> _Work item_: Please repeat the lines below, exactly and only, from the one that holds "- (2S,3S)-3-hydroxy-2-methylbutanoyl-CoA(4-) +" through the one that holds "- Acetoacetyl-ACP +".

★ ★ ★ ★ ★ ★ ★

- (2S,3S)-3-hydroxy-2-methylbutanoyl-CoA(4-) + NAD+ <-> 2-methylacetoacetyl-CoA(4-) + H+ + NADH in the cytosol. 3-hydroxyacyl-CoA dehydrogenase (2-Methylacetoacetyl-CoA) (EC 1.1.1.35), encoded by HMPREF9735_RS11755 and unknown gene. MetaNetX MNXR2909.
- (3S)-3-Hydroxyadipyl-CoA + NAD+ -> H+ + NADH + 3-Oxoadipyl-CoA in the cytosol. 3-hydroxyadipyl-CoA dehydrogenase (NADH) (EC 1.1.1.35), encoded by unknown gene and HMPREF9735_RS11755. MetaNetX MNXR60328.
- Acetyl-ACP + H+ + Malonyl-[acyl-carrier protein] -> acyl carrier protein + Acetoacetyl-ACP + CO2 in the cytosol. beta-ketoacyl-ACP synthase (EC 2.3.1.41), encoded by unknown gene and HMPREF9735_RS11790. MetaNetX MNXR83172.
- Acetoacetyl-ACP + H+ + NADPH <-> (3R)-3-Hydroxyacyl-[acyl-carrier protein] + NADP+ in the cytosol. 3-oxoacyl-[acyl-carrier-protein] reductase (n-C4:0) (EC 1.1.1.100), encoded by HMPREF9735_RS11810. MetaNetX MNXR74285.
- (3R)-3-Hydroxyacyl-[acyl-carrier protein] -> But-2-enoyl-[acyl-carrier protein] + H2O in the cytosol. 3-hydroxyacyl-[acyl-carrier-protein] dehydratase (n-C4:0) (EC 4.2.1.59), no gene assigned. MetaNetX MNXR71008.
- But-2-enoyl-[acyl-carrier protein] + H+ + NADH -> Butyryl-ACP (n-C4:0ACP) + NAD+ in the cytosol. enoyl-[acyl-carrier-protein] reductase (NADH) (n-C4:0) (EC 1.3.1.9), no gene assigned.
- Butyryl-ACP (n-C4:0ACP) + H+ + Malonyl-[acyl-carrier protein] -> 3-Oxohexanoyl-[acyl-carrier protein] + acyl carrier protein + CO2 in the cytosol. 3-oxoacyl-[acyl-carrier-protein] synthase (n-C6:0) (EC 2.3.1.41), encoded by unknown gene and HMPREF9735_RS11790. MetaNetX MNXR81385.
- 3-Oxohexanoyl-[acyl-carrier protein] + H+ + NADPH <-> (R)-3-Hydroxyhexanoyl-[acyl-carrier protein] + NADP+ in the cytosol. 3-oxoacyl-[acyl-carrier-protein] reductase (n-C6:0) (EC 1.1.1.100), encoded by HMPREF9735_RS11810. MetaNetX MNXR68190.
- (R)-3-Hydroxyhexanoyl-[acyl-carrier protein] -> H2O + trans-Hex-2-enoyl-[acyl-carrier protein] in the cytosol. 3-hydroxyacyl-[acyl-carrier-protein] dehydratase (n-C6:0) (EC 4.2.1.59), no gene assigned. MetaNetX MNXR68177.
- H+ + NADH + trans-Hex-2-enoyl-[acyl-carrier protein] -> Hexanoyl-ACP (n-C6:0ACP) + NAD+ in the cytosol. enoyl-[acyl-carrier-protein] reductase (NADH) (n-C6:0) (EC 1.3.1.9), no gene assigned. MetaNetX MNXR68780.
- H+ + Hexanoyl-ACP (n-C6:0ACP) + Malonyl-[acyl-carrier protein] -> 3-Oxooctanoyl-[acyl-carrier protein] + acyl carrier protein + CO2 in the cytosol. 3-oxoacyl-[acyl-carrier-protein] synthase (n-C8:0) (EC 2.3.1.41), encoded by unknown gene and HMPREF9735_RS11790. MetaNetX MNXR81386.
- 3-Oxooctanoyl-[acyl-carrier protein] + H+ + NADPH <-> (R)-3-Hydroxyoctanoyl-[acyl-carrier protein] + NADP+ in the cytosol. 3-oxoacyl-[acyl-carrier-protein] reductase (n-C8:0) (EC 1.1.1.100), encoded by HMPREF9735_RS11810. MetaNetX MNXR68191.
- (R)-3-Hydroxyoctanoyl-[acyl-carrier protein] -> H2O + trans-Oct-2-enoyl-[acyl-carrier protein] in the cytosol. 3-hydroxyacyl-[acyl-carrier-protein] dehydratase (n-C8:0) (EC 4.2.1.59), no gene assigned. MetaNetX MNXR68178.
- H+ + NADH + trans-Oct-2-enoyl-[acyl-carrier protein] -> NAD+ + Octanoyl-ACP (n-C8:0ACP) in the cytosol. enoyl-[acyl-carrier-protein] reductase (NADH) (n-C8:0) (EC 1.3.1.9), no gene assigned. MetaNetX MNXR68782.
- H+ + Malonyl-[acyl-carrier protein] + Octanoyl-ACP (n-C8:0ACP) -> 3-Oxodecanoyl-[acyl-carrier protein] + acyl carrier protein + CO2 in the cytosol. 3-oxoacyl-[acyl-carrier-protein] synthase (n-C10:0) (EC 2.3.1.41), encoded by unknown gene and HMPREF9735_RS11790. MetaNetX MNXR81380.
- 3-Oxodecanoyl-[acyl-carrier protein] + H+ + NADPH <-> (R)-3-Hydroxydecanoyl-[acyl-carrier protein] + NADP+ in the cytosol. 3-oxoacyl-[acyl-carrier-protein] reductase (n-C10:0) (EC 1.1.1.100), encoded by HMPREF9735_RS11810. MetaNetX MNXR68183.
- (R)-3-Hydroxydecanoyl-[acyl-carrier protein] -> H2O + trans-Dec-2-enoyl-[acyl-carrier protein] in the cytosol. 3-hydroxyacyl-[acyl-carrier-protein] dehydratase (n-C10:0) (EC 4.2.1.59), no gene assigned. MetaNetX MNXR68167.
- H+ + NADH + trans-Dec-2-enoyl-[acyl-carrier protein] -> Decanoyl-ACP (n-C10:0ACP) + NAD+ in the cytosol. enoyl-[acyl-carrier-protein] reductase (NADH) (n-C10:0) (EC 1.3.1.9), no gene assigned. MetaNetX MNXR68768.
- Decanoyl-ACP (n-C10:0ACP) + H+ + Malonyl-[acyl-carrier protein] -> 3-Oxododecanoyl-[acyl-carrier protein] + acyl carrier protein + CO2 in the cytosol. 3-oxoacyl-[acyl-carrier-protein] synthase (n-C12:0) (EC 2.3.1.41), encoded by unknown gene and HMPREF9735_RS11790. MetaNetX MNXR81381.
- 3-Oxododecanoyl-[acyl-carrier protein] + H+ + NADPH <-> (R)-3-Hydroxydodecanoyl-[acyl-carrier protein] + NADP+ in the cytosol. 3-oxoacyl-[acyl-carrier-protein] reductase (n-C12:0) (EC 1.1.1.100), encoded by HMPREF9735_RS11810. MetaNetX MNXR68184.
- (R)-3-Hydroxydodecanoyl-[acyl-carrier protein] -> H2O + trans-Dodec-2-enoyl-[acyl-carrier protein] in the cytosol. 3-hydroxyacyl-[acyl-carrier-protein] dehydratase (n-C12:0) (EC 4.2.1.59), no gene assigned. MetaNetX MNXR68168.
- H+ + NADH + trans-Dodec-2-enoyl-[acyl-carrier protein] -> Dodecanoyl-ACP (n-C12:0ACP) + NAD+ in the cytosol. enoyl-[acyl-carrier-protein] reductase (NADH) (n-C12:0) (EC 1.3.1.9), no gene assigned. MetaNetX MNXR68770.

★ ★ ★ ★ ★ ★ ★

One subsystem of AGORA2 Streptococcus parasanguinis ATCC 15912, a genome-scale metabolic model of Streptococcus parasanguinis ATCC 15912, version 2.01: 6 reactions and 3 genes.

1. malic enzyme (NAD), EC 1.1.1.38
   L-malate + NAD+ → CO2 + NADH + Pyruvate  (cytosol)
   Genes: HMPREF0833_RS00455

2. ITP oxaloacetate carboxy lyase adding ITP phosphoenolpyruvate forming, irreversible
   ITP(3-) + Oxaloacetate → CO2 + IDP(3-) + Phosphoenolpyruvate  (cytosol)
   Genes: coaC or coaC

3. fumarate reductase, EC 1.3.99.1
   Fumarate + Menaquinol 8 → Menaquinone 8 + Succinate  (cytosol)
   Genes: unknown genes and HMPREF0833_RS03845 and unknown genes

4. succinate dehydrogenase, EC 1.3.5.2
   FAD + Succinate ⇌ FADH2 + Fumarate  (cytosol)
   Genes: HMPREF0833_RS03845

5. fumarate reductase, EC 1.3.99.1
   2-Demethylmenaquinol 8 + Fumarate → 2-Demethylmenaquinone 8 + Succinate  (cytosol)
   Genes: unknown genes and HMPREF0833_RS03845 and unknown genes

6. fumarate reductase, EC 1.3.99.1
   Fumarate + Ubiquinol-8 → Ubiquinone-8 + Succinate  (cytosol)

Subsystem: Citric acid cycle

★ ★ ★ ★ ★ ★ ★

> _Answer to this task_:
- (2S,3S)-3-hydroxy-2-methylbutanoyl-CoA(4-) + NAD+ <-> 2-methylacetoacetyl-CoA(4-) + H+ + NADH in the cytosol. 3-hydroxyacyl-CoA dehydrogenase (2-Methylacetoacetyl-CoA) (EC 1.1.1.35), encoded by HMPREF9735_RS11755 and unknown gene. MetaNetX MNXR2909.
- (3S)-3-Hydroxyadipyl-CoA + NAD+ -> H+ + NADH + 3-Oxoadipyl-CoA in the cytosol. 3-hydroxyadipyl-CoA dehydrogenase (NADH) (EC 1.1.1.35), encoded by unknown gene and HMPREF9735_RS11755. MetaNetX MNXR60328.
- Acetyl-ACP + H+ + Malonyl-[acyl-carrier protein] -> acyl carrier protein + Acetoacetyl-ACP + CO2 in the cytosol. beta-ketoacyl-ACP synthase (EC 2.3.1.41), encoded by unknown gene and HMPREF9735_RS11790. MetaNetX MNXR83172.
- Acetoacetyl-ACP + H+ + NADPH <-> (3R)-3-Hydroxyacyl-[acyl-carrier protein] + NADP+ in the cytosol. 3-oxoacyl-[acyl-carrier-protein] reductase (n-C4:0) (EC 1.1.1.100), encoded by HMPREF9735_RS11810. MetaNetX MNXR74285.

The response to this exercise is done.